Not memorizing every passage of your chosen philosophical deity is forgivable.
Having no response to it at all is confusing.
Town planning needs way more regulation in this country, it's far too mishmash wish is a massive waste of finite resources.
Your last point there is defensible, but local governments are given a measure of autonomy because that's how it has to be. I guess you could propose some legislation at the state level to deal with regional gaps in such planning.
You are not making a very convincing argument here. Your entire arguments appear to be based on your feelings or desires. When discussing things other than feelings and desires, this is not a very strong position to argue from.
Edit: I was also very excited when I read the thread's title, but disappointed when I went inside and found out what the discussion was actually about.
"The only way to get rid of a temptation is to give into it." - Oscar Wilde
"We believe in the people and their 'wisdom' as if there was some special secret entrance to knowledge that barred to anyone who had ever learned anything." - Friedrich Nietzsche
Alright guys were here to discuss things not dogpile the guy on his Hayek knowledge
So what should we discuss instead?
real-world examples of successful 9% tax rates for first world superpowers?
rational explanations for why abortion is a special subject that excludes it from monetary policy discussion?
European nuclear power plant zoning?
I want to know why we cannot assess the value of a fetus, but can assess the value of everything else (objects and social policies) in terms of economics.
Alright guys were here to discuss things not dogpile the guy on his Hayek knowledge
So what should we discuss instead?
real-world examples of successful 9% tax rates for first world superpowers?
rational explanations for why abortion is a special subject that excludes it from monetary policy discussion?
European nuclear power plant zoning?
I want to know why we cannot assess the value of a fetus, but can assess the value of everything else (objects and social policies) in terms of economics.
#1 - no, I want you to be aware that Hayek was very much a product of Britain in the 1930s and 1940s, and would have found a regulatory attitude to town planning very much in his favour. His main opponent of the time were socialist or communist-aligned ideological approaches which instead insisted that the specter of uncontrolled neighbourhoods effects - which Hayek did not deny - required instead full nationalization or otherwise thorough central planning.

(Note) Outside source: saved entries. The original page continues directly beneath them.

MNXR144411: subtilisin

Reaction: N-acetyl-L-tryptophan (MNXM1105825) + H(+) (MNXM1) + methanol (MNXM729799) = N-Acetyl-L-tryptophan methyl ester (MNXM168474) + H2O (WATER)
Mass and charge balanced.
EC numbers: 3.4.21.62 (subtilisin)

The same reaction in each source database:
- SABIO-RK 13694: H2O + N-Acetyl-L-tryptophan methyl ester = Methanol + N-Acetyl-L-tryptophan
Reaction: glutathione (MNXM490899) [side 1] + phosphate (MNXM9) [side 2] = glutathione (MNXM490899) [side 2] + phosphate (MNXM9) [side 1]
Mass and charge balanced. Transport between compartments.

The same reaction in each source database:
- BiGG: Phosphate [cytosol] + Reduced glutathione [mitochondrion] = Reduced glutathione [cytosol] + Phosphate [mitochondrion]
- VMH: hydrogenphosphate [mitochondrion] + Reduced glutathione [cytosol] => hydrogenphosphate [cytosol] + Reduced glutathione [mitochondrion]

Names: Mitochondrial Carrier (MC)
EC numbers: 2.A.29.2.7
Source identifiers: BiGG r0885, VMH r0885
MetaNetX MNXR105402
Monocyte locomotion inhibitory factor
KEGG compound C18287
Also called: MLIF

Properties:
  Sequence: Met Gln Cys Asn Ser
  Type: Peptide
  Organism: Entamoeba histolytica

Pathways:
  Amoebiasis (map05146)

Cross-references:
  PubChem: 103061469
Gene interaction pathways and their regulation in cancer
Prediction of Distant Metastases in Patients with Kidney Cancer Based on Gene Expression and Methylation Analysis. Natalya Apanovich, et al. Diagnostics (Basel). 2023 Jul;13(13). PMC10340761, F4

Schematic representation of gene interaction pathways and their regulation in cancer. (A). HIF1 regulation of gene expression under hypoxia. (B). miRNAs regulating the PI3K/AKT signaling pathway in cancer

Candidate Homo sapiens genes, from OCR of the figure and alias matching: CA9, EGLN3, BHLHE41, COXFA4L2
MetaCyc pathway class: Protein Degradation

ModelSEED biochemistry holds 11 reactions in this class.

Broader classes: Degradation/Utilization/Assimilation

Reactions placed directly in the class:
rxn18138 | aspartic hemoglobinase II | Hemoglobins <=> Fe-protoporphyrin IX + Globin-Fragments | EC 3.4.23.39
rxn21121 | heme detoxification protein | 2 Fe-protoporphyrin IX <=> beta-hematin | EC 4.99.1.8
rxn21487 | RXN-11198.c | beta-hematin <=> Hemozoin
rxn42459 | unnamed reaction | H2O + Hemoglobins <=> Fe-protoporphyrin IX + 2 Globin-Fragments | EC 3.4.23.39
rxn21486 | falcipain | Globin-Fragments <=> Large-peptides
rxn21488 | RXN-11199.c | Large-peptides <=> Small-peptides
rxn21489 | RXN-11200.c | Small-peptides <=> DIPEPTIDES
rxn44510 | unnamed reaction | H2O + Hemoglobins <=> Fe-protoporphyrin IX + Globin-Fragments | EC 3.4.23.38
rxn41543 | falcipain | H2O + Globin-Fragments <=> 2 Large-peptides
rxn46153 | unnamed reaction | H2O + Large-peptides <=> 2 Small-peptides
rxn40599 | unnamed reaction | H2O + Small-peptides <=> 2 DIPEPTIDES | EC 3.4.11.-
Data on one enzyme class from the literature (BRENDA)
Reaction: sepiapterin + H2O = Xanthopterin-B2 + NH3
Natural substrates and products in Bombyx mori: sepiapterin + H2O -> xanthopterin-B2 + NH3 (product: normal type) [Tsusue 1977]; sepiapterin + H2O -> xanthopterin-B2 + NH3 [Tsusue 1971]
Substrates and products in Bombyx mori: sepiapterin + H2O -> xanthopterin-B2 + NH3 [Tsusue 1977, Tsusue 1967]; isosepiapterin + H2O -> ? (less effectively deaminated) [Tsusue 1971, Sawada 1998]; 2-amino-4-hydroxypteridine, 2-amino-4-hydroxy-6-methylpteridine, 2-amino-4-hydroxy-6,7-dimethylpteridine, xanthopterin, 2-amino-4-hydroxy-6-carboxylic acid are no substrates [Tsusue 1967]; sepiapterin + H2O -> xanthopterin-B2 + NH3 (product: sepialumazine) [Tsusue 1990, Sawada 1998]; 7-hydroxybiopterin, L-erythro-neopterin, L-threo-neopterin, D-erythro-neopterin, D-threo-neopterin, L-erythro-biopterin, L-threo-biopterin, D-erythro-biopterin, dihydroneopterin, dihydrobiopterin and tetrahydrobiopterin are no substrates [Sawada 1998]
Inhibitors (-) in Bombyx mori: 8-Azaguanine (competitive inhibition) [Tsusue 1977]; aminopterin [Tsusue 1977]; KF [Tsusue 1977]; methopterin (competitive inhibition) [Tsusue 1977]; p-chloromercuribenzoate (non-competitive inhibitor) [Tsusue 1977]; phenyl methyl sulfonylfluoride [Tsusue 1977]; pterin [Tsusue 1977]; Xanthopterin [Tsusue 1977, Tsusue 1967]; 2,4-Dihydroxypteridine (0.2 mM, 15% inhibition) [Tsusue 1971]; 2-Amino-4-hydroxypteridine (most effective competitive inhibitor, 0.2 mM, 85% inhibition) [Tsusue 1971]; 2-amino-4-hydroxypteridine-6-carboxylic acid (0.2 mM, 26% inhibition) [Tsusue 1971]; adenine (0.2 mM, 27% inhibition) [Tsusue 1971]; aminopterin (0.2 mM, 58% inhibition) [Tsusue 1971]; biopterin (most effective inhibitor, 0.2 mM, 84% inhibition) [Tsusue 1971]; guanine (0.2 mM, 59% inhibition) [Tsusue 1971]; uric acid (0.2 mM, 9% inhibition) [Tsusue 1971]; Xanthopterin (competitive inhibitor, 0.2 mM, 61% inhibition) [Tsusue 1971]; 2-Amino-4-hydroxypteridine [Tsusue 1990]; p-chloromercuribenzoate [Tsusue 1990]
KM in Bombyx mori: 0.59 mM for sepiapterin [Tsusue 1971]
Specific activity in Bombyx mori: 2.15 µmol/min/mg [Tsusue 1971]; 178.8 µmol/min/mg [Sawada 1998]
Localisation in Bombyx mori: cytosol (granule membrane, pteridine granule in the epidermal cells) [Tsusue 1990]
Source tissue in Bombyx mori: fat body (mutant lemon) [Tsusue 1977]; integument (mutant lemon) [Tsusue 1977]; malpighian tubule [Tsusue 1977]; fat body [Tsusue 1971]; gonad [Tsusue 1971]; integument (larval integument, mutant lemon) [Tsusue 1971, Sawada 1998]; midgut [Tsusue 1971]; silk gland [Tsusue 1971]; epidermis [Tsusue 1990]
Subunits in Bombyx mori: monomer (1 * 74000, SDS-PAGE) [Sawada 1998]
Molecular weight in Bombyx mori: 70000 Da (gel filtration) [Sawada 1998]; 74000 Da (SDS-PAGE) [Sawada 1998]
pH optimum in Bombyx mori: 8 (in potassium phosphate or Tris-HCl buffer) [Tsusue 1971]; 8 [Tsusue 1990]
pH range in Bombyx mori: 6-10 [Tsusue 1967]
Storage in Bombyx mori: 3°C 15% decrease in enzyme activity after 1 month [Tsusue 1971]
Purification in Bombyx mori: mutant lemon, normal type [Tsusue 1977]

Enzyme: EC 3.5.4.24: sepiapterin deaminase.
Class: Hydrolases > Acting on carbon-nitrogen bonds, other than peptide bonds > In cyclic amidines
Protein in Bombyx mori: silkworm, normal type, mutant lemon [Tsusue 1977, Tsusue 1971, Tsusue 1967]; mutant quaill; silkworm, normal type, mutant lemon [Tsusue 1990]; studied in [Sawada 1998]

References:
[Tsusue 1977] Tsusue, M.; Mazda, T. Occurrence of sepiapterin deaminase in the normal type silkworm, Bombyx mori (1977), Experientia, 33, 854-855.
[Tsusue 1971] Tsusue, M. Studies on sepiapterin deaminase from the silkworm, Bombyx mori. Purification and some properties of the enzyme (1971), J. Biochem., 69, 781-788.
[Tsusue 1967] Tsusue, M. Occurrence of sepiapterin deaminase in the silkworm, Bombyx mori (1967), Experientia, 23, 116-117.
[Tsusue 1990] Tsusue, M.; Kuroda, S.; Sawada, H. Localization of sepiapterin deaminase and pteridines in the granules in epidermal cells of the silkworm, Bombyx mori (1990), Pteridines, 2, 175-182.
[Sawada 1998] Sawada, H.; Kanekatsu, M.; Nakagoshi, M.; Dohke, K.; Iino, T.; Takikawa, S.I. Purification and characterization of sepiapterin deaminase from the silkworm, Bombyx mori (1998), Pteridines, 9, 18-21.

#2 - that is not what Hayek means by knowledge or the conceit of having it, which is a point about fine-grained policy engineering
His theories and observations evolved over the course of his life. There is some difference between The Road to Serfdom and The Fatal Conceit.
oh, now we're getting somewhere! There's early Hayek and later Hayek and they're not very coherent, are they? Early Hayek has a fragile capital theory where investors can be systematically fooled by interest rates into the Great Depression. Later Hayek really loves spontaneous order and coordination. Both translate poorly into formalist microeconomics, which (IMO) has a better treatment of both quasi-Austrian cycle theory (cf Cowen's Risk and Business Cycles) and of spontaneous order and coordination (via game theory). Both also map poorly onto contemporary politics. Later Hayek struggles to describe what the order being spontaneously reached looks like, especially under incremental policy changes rather than grandiose Soviet comparisons (or vaguely fashionable anthropological reasoning, really). That would have been (cough) fatal if presented to audiences traumatized by the Depression and WW2, but works when published in the wake of the Reagan Revolution.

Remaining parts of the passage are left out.